Tuesday, September 29, 2009

Recycling Pizza Boxes

Every Friday, my school orders 20 pizzas. They come in a cardboard box. It's not coated with wax, so no worries there. We pass out tons of pizza and then toss the boxes in the trash (gasp!) OR we have this kind of face-off:

Rule Girl: Pizza boxes can't be recycled.
Green teacher: We can tear off the tops and recycle them. Those don't have any cheese or grease.
Green mom: Some of the bottoms don't have any grease either. Let's recycle those too!

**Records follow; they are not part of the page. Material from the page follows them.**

# Ncoa2 KO mouse GSE41558 sample 46

Organism: Mus musculus
Source: Enrichr library Gene Perturbations from GEO
Set type: genes differentially expressed after knockdown, knockout, mutation or overexpression of the named gene
Resource: http://www.ncbi.nlm.nih.gov/geo/

Up-regulated or higher (233):
Pink1, Gstk1, Mdh2, Ndufv3, Uqcrfs1, Hadhb, Acyp2, Vdac3, Bcat2, E430024C06RIK, Ptgds, Asb11, Mmadhc, Atp5me, LOC100505088, Tmem70, Uqcr10, Ivns1abp, Cox6b1, Scd1, Maob, Cox6c, 1200015M12Rik, Etfa, Fhl1,
Xirp1, 1200016E24RIK, Cox6a2, Hspb1, Ccn2, Tspan3, Cd36, Hspb7, Slc25a3, Nnt, Mpc2, Acadl, Ca3, Kdg4, Snx3, Cox8b, Ckmt2, Tgm2, Prxl2b, Pln, Suclg1, Lonp1, Atp5f1a, Ndufa6, Coq7,
Gm16374, Ndufa5, Hbb-b1, Suclg2, Idh2, Msantd4, Kpna2, Abra, Slc25a11, Ndufs3, Tecr, Amd1, Cdc34, Gm12481, Ndufa9, Hba-a2, Cs, Idh3a, Ldhb, Myl2, Ndufb11, Lgals1, Iscu, Gapdh, Acadvl,
Ndufa12, Slc25a5, Ndufv2, Tkt, Myl3, Ephx2, Tcap, B2m, Cox6a1, Coxfa4, Ppp1r3c, Chchd10, Aldoa, Ndufa3, Cox4i1, Pptc7, Fth1, Mb, Gatd3a, Tpi1, Decr1, Arl3, Snurf, Myoz2, Me1,
Myzap, Pdha1, Tnnc1, Cycs, Coq9, Saraf, Cox5b, Gm10221, Ubc, Uba52, Cyb5a, Adamts1, Acaa2, Uqcrb, Ndufb9, Sdhb, Des, Ndufb5, Idh3g, Btg2, Atp5f1b, Cox7a2, Plin5, Gstm2, Bnip3,
Mdh1, Serpine1, Ech1, Mt1, Ndufb7, Bsg, Ndufb10, Otud1, Bckdhb, Hibadh, Fabp3, Ndufs1, Uqcrc1, Myl1, Ano10, Uqcrc2, Myh6, Lmod2, Bdh1, Zfp106, Atp5mc3, Etfb, Pkm, Timm23, Mpc1,
Asb2, Hspa8, H2-L, Glrx5, Fasn, Atp5pb, Nppb, Lclat1, Sar1b, Slc2a4, Echs1, Ogn, Nampt, Got1, Dnajb4, Prdx1, Psap, Ckm, 3930401B19Rik, Csde1, Ndufa8, Hadh, Gstm1, Atf3, Tnnt2,
Ndufv1, Atp5f1d, Acadm, Ndufs7, Igkv6-23, Atp5f1c, Cyc1, Sord, Ifi205, Dnajc15, Acta2, Il15, Gm3150, Oaz1, BC004004, Tnni3, Ndufa13, Eci1, Gsta4, Hopx, Dlat, Aco2, Gpx4, Mt2, Aldh6a1,
Slc25a20, C1qbp, Fhl2, Gm13430, Vdac1, Oxct1, Fhod3, Cryab, Egln3, Hspd1, Thbs1, Uqcrh, Chchd2, Etfdh, Slmap, Dstn, Mgst1, Hadha, Picalm, Pdhb, Rasl11b, Mid1ip1, Ndrg2, Tuba4a, Ndufs2,
Slc25a4, Gm4076, Tuba8, Tpm1, Cox5a, Egln1, H1f2, Myom1

Down-regulated or lower (367):
Tjp1, 1110002E22Rik, Crip1, Gstp1, Rpl32, Tmed2, Dctn2, Rpl31-ps12, Gas1, Ccl21a, Pfkm, Mgp, Doc2g, Fam174b, Tmem182, Stt3b, Csf1r, Rbms1, Cavin2, Smpx, Cav2, Ttll1, Rpl28, Dhrs7c, Rpl10a,
Map7d1, Mfge8, Apoe, Angpt1, Tppp3, Dpt, Rnase4, Cish, Rpl26, Marcks, Rpl10, Gm12191, Atp1a1, Rpl4, Sparc, Kdelr2, Col4a1, Tceal9, Sfr1, Rpl36al, Rpl36a, Rpl23, Ppp2r1a, Itm2a, Rps3a1, Itm2b,
Rpl21, Rps27rt, Nppa, Jpt1, Calr, Aplnr, Ndufb6, Twf2, Rpl17, Nid1, Hspa5, Fstl1, Cnih1, Alb, Gm10269, Snrpe, Rpl36, Rpl23a, Rtraf, Myl6, Casq1, Eif3g, Rps10, Dmpk, Rps24,
Mfap4, Rps27l, Pxdn, Antxr2, Aqp1, Rpl13a, Gja1, Gm10268, Sparcl1, Dazap2, Pdia3, Tmsb10, Nrtn, Pabpc1, Anxa5, Spryd7, Rpl17-ps10, Rabac1, Pdlim4, Col1a2, Cdc42ep3, Gng11, Ppp2r3a, Gm8225, Wnk1,
Casq2, Btg1, Myom2, Vim, Fos, Atp5f1e, Rpl14, Myl4, Mybphl, Stmp1, Bri3, Ly6a, Ccdc80, Atf5, Gsn, Rps12, Rbp7, Ubb-ps, Rps21, Htra1, Col6a2, Rnls, Art3, Naa20, Tmem86a,
Hexa, Rpl18, Rps26, Sdhaf4, Arpc3, Lum, Rpl3, Serf2, Rpsa, Rpl13, Tecrl, Rrad, Rpl34, Mmp2, Lrrc2, Cpe, Hnrnpk, Rps14, Reep5, Nrep, Scp2, Rftn1, Npm1, Rplp1, Rps13,
Morf4l2, Gask1b, Rpl39-ps1, Ptma, Ifi27l2a, Pygb, Slc47a1, Myl9, Cox7a2l, Rgs5, Ndufa11, Paics, Mrps28, Gabarap, Nedd4, Eif3k, Ddx5, Gm2710, Ddx3x, Cox7a1, Ppic, Rpl38, Ptgr3, H3f3b, Rps28,
Mup7, Ppib, Nsfl1c, Irx3, Dynlrb1, Rsph3b, Cd34, Fau, Sln, Ankrd1, Sptssa, Fdx1, Rps18-ps6, Hrc, LHFP, Fndc3b, Selenop, Lamp2, Rpl37a, Lpin1, Rpl19, Clip4, Gm5805, Map1lc3a, Serpinh1,
Rps12-ps24, Eif4a2, Fkbp9, Gmpr, Naa38, Ehd4, Cst3, Rpl22l1, Angptl4, Art1, Laptm4b, Rps6-ps4, Rps4x, Dnajb9, Myl7, Hspb6, Ttr, Atp5if1, Rps23, Rplp0, Tmem163, Rpl15, Paip2, LOC630855, LOC100048552,
Eif3f, Atp5pf, Dcn, Rps15a, Rpl35a, Hacd1, Tax1bp3, LOC100503055, Rps17, Tmod1, Rpl6, Tmsb4x, Fuca2, Parm1, Rpl18a, Nme2, Rps27a, Ankrd23, Grb14, Rack1, Pdk4, Ero1a, Ptprm, Mup10, GM19420,
Hmgn2-ps1, Hmgn1, Dad1, Pebp1, Gsto1, Rps16-ps2, Ets1, Rpl27, BC094435, Smyd2, Ndufs6, Gm12508, App, Ttn, Grn, Romo1, Mybpc3, Mrps6, Pdgfrb, Rpl24, Capns1, Ifitm3, Col3a1, Fabp5, Rps15,
Rap1b, Csrp3, Mrpl12, Edf1, Higd2a, Adprhl1, Sptan1, Rnaset2b, Acta1, Rps11, Ndrg4, Nudt8, Stard10, Manf, Dkk3, Tmco1, Hsp90b1, Tuba1a, Crispld2, Rpl7, Rpl27a, Igfbp7, Rps20, Sox18, Tspan13,
Ppia, Naca, Serinc3, Trim63, Rps7, Fgf12, Col4a2, Rpl35, Rpl5, Rps8, Dpysl2, Lyz1, Pabpc4, Clec2d, Eif3e, Nebl, Eef1a1, Nrp1, Pcp4l1, Pam, Rps5, Rpl8, Fabp1, Ppp1r14c, Eef2,
Snrnp27, Atp5mk, Rpl9, Mrps16, Clu, Vdac2, Eef1b2, Eef1a2, Bgn, Mgll, Mlf1, Rps9, Rpl37rt, Mtus2, Ly6c1, Gpx3, Comt, Cav3, Actn2, Obscn, Ssr3, Rps29, Ldb3, Rps2, Plpp3,
Txlnb, Trf, Dsp, Dusp1, Cav1, Serping1, Hint1, Lyz2, Fkbp3, Tma7, Srsf5, Fabp4, Ei24, GM3601, P4hb, LOC100044627

Study: GSE41558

After Green mom left, Green teachers (there were 3) were getting the cardboard ready for the bin and found several boxes that did (!) have grease on them. Ahhhh... the slippery slope. So I thought I'd find out what the real deal is on pizza boxes.

According to Earth911, pizza boxes CAN be recycled as long as you tear off any parts that have grease or food on them. The top of the box can usually be torn off and recycled with no problem.

According to the City of Austin recycling website, pizza boxes and any cardboard with food residue, should go in the garbage. I also checked another City of Austin site, in which you can look up things alphabetically. Under "P" for pizza, it says:
"Solid Waste Services cannot recycle pizza boxes due to food and grease contamination. Please put pizza boxes in your garbage cart."

Hmmmm... what a quandry.

Apparently, the people who sneak in contaminated boxes cause a problem. The grease and food contaminates the materials, causing wasted materials and money.

While searching around, I happened upon a pizza chain called Pizza Fusion, which offers a discount if you bring back your pizza box. Reusing. Interesting.

The conclusion seems to be that the City of Austin does NOT accept pizza boxes. Having seen what happened at school last week, I understand why. But it still seems okay to me to pull of the clean tops and recycle those. Of course, the boxes could be shredded or torn up for compost. But that's a lot of tearing during a 20 minute lunch period.

Any thoughts?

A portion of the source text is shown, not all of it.